Nexxen
- Formerly: Tremor International Ltd., Marimedia, Taptica
- Type: Public
- Traded as: Nasdaq: NEXN; AIM: NEXN;
- Industry: Advertising
- Founded: 2007; 19 years ago, in Israel
- Headquarters: New York, United States
- Area served: Worldwide
- Key people: Ofer Druker (CEO); Yaniv Carmi (COO); Sagi Niri (CFO);
- Number of employees: 800
- Subsidiaries: Tremor Video, Unruly, Tr.ly, Spearad, Amobee, AllMusic, AllMovie, SideReel;
- Website: https://nexxen.com/

= Nexxen =

Advertising company

Nexxen (formerly Tremor International Ltd.) is a New York-based, publicly traded online advertising company. Founded in 2007, it focuses on digital advertising, including video, mobile, native advertising, and display technology and connected TV. Its stock trades on both the Nasdaq and London Stock Exchange under the ticker symbol NEXN. The company employs over 800 people across 19 offices globally.

==History==
Nexxen was founded as Marimedia in 2007 by Maia Shiran and Ariel Cababie and focused on digital advertising monetization.
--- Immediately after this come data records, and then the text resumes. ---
Gene lists read by software from the paper's tables and supplementary files (Rummagene). Names were converted to human gene symbols, whatever the organism studied; row order is not kept.

Genes (121): AIF1 HS6ST2 APOM HLA-DRA ZNF75D ITGB1BP2 RAB33A ADGRG2 SYNGAP1 BRD2 TRIM26 CETN2 POF1B CHM NAA10 ATP1B4 RP2 IL13RA2 BAG6 SMS HEPH SYAP1 TNF S100G ATP6V1G2 CSF2RA NUDT10 MCTS1 IDS GPKOW FGF16 AGER DYNLT3 SRPX RGL2 HLA-E DXO MUCL3 CDSN C1GALT1C1 IRAK1 IL3RA F9 HSPA1A IKBKG XPNPEP2 CHRDL1 RNF5 FMR1 CDKL5 SLITRK2 TRIM40 RPGR AIFM1 TBL1X LTA H2AP C2 DDR1 IL2RG AMOT L1CAM SLC44A4 LAMP2 DDX53 ENOX2 SYTL4 WAS ATP6AP2 MORF4L2 CD40LG VEGFD PFDN6 TAP1 TSPAN7 MAGED1 MAGEA3 GLA ARMCX2 SKIC2 OGT CFB CD99L2 BGN FKBPL IGBP1 WDR46 ATG4A TIMP1 TNXB GAGE2A MPIG6B OPHN1 EDA2R XIAP SH2D1A RAB39B HLA-A PQBP1 EIF1AX DMD FRMD7 ARAF OFD1 CFP ITM2A PLXNB3 DIPK2B BEX3 GPR101 SAT1 LTB TIMM8A VSIG4 ACE2 HDAC8 MOG IL13RA1 XG SERPINA7 CD99
Column: mmc1.docx-0-Protein

Genes (183): APOH CLMP C8B PROK1 RNASE4 CFHR4 KIAA0319 AOC3 VNN1 CCL17 FN1 RNASE10 S100P DPP7 F11 IDO1 PRSS53 NID2 IL12B SCARA5 TMPRSS5 CFHR5 ITPA HDGF HBZ PSMD9 NCAM1 RGMA CNTN5 GRP ENTPD6 LPA SERPINA11 CELSR2 NRCAM BST1 KIR3DL1 CD300LF CFHR2 PDGFRB BTD SAT2 TFPI CRYM CGREF1 F13B TF TGFBI ADAMTSL5 NFASC PINLYP ACP6 VSIG10L CDA ADAM8 DLK1 B4GALT1 TPK1 RNASE1 PCSK7 KLK4 HSBP1 PER3 SCN4B IGF2R GALNT10 PLA2G15 GAS6 KHK PECR PI16 ANGPTL4 CYB5R2 ACVRL1 NT5E REG3G VEGFA NUCB2 BPIFB1 EPPK1 STAB2 FGFR4 LECT2 LILRB5 HGFAC SERPINE2 ENDOU FCER2 PTGR1 ITGA2 THOP1 TNFSF13 NAAA CTSD ADAM15 CEACAM1 CST3 INHBB SIGLEC9 RET GIPC3 CD276 PRELP LYPD3 ANGPTL3 VWC2 MFGE8 NCAM2 CD302 ISLR2 SUSD2 LILRA5 VSTM1 GRIK2 PGLYRP1 TEK IGFBPL1 GSTT2B CD300E AFAP1 GALNT3 MEP1B MDGA1 TGOLN2 PPCDC GSTM4 DPEP2 CLGN IL17D PGLYRP2 CD4 CLEC4M RIGI LILRB2 PLTP MIA GSTA1 NRP1 CRISP2 ASAH2 SPARCL1 CLSTN2 PENK NCR3LG1 FUT8 HAVCR1 CCS MLN CD200R1 SSC5D TIMP4 LILRA3 MSR1 ARSB UMOD NPTXR AGT ANGPTL1 SMOC2 MTHFSD DRAXIN MEGF9 ARHGEF5 WFIKKN1 IL1R2 INHBC PCSK9 IFNGR2 CLPS APOC1 ECM1 PON2 APOE GDF15 SIRPB1 IL1RN GASK1A TLR3 IL2RA GSTA3 LILRB1 TYRO3 MMP12
Column: mmc1.docx-1-Protein; mmc1.docx-2-Protein

Genes (29): APOE GSTA1 PECR HGFAC GSTA3 LILRB2 PCSK7 LILRA3 CGREF1 CELSR2 PLTP GIPC3 GSTM4 ADAMTSL5 THOP1 PCSK9 APOC1 ANGPTL3 LILRA5 LPA TLR3 LILRB5 KHK EPPK1 TNFSF13 PLA2G15 DPEP2 ANGPTL4 GAS6
Column: mmc1.docx-3-Protein; mmc1.docx-13-Protein

Genes (28): PCSK7 APOC1 KHK LILRA3 LILRB2 CELSR2 PLA2G15 TNFSF13 APOE GSTA1 GAS6 GSTA3 HGFAC ANGPTL4 LILRA5 GSTM4 LILRB5 PECR PLTP THOP1 DPEP2 GIPC3 CGREF1 LPA ANGPTL3 TLR3 EPPK1 PCSK9
Column: mmc1.docx-4-Protein

Genes (27): GSTA3 KHK GAS6 EPPK1 PCSK9 GSTM4 PLA2G15 LPA LILRB5 THOP1 LILRA3 DPEP2 LILRA5 APOC1 TLR3 APOE PCSK7 CGREF1 PLTP TNFSF13 LILRB2 ANGPTL3 GSTA1 CELSR2 HGFAC PECR ANGPTL4
Column: mmc1.docx-5-Protein

Genes (28): PCSK9 ANGPTL4 KHK LILRA5 LILRB5 ANGPTL3 GSTA3 PCSK7 GSTA1 HGFAC PLTP THOP1 DPEP2 PLA2G15 APOC1 APOE PECR TLR3 EPPK1 CELSR2 CGREF1 GIPC3 LILRB2 LPA GAS6 LILRA3 TNFSF13 ADAMTSL5
Column: mmc1.docx-6-Protein

Genes (14): APOE PECR GSTA1 GIPC3 HGFAC ANGPTL3 PLA2G15 GAS6 LPA GSTA3 EPPK1 CELSR2 PLTP PCSK9
Column: mmc1.docx-15-Protein

Paper: PMC12271078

Its principal technology platform Ad$Gadget launched in 2011.

In November 2010, Hagai Tal and Ehud Levy acquired 50% of the company, with Hagai Tal becoming chief executive office in December 2013. Levy was also a director and investor at Taptica, a mobile advertising technology company from which Marimedia would later take its name.

In 2014, Marimedia acquired Taptica, a mobile advertising technology company, and to fund this acquisition, the company listed on AIM in London, raising £17.9 million. The following year, Marimedia rebranded as Taptica.

In September 2015, the company acquired social marketing tech company AreaOne. In 2016, Taptica acquired 57% of Japan-based Adinnovation for $5.7 million. In 2017, Taptica acquired Tremor Video's demand-side platform for $50 million, a company from which they would later take their name.

In December 2018, Hagai Tal stepped down as CEO after a US court ruled that he had concealed material facts during the sale of Plimus in 2011.

In February 2019 Taptica merged with RhythmOne. Both companies were listed on the stock exchange, so Taptica retained its listing and RhythmOne shares were converted into Taptica shares. Ofer Druker was announced in April 2019 as the CEO of the combined entity. In June 2019 Taptica renamed itself to Tremor International. In 2020, the combined company acquired video ad platform, Unruly, from News Corp. In September of 2022, Tremor International closed on the acquisition of Amobee for $239M.

Tremor International rebranded as Nexxen in 2023.

===Services===
Nexxen provides a tech platform that helps advertisers and publishers improve programmatic advertising performance.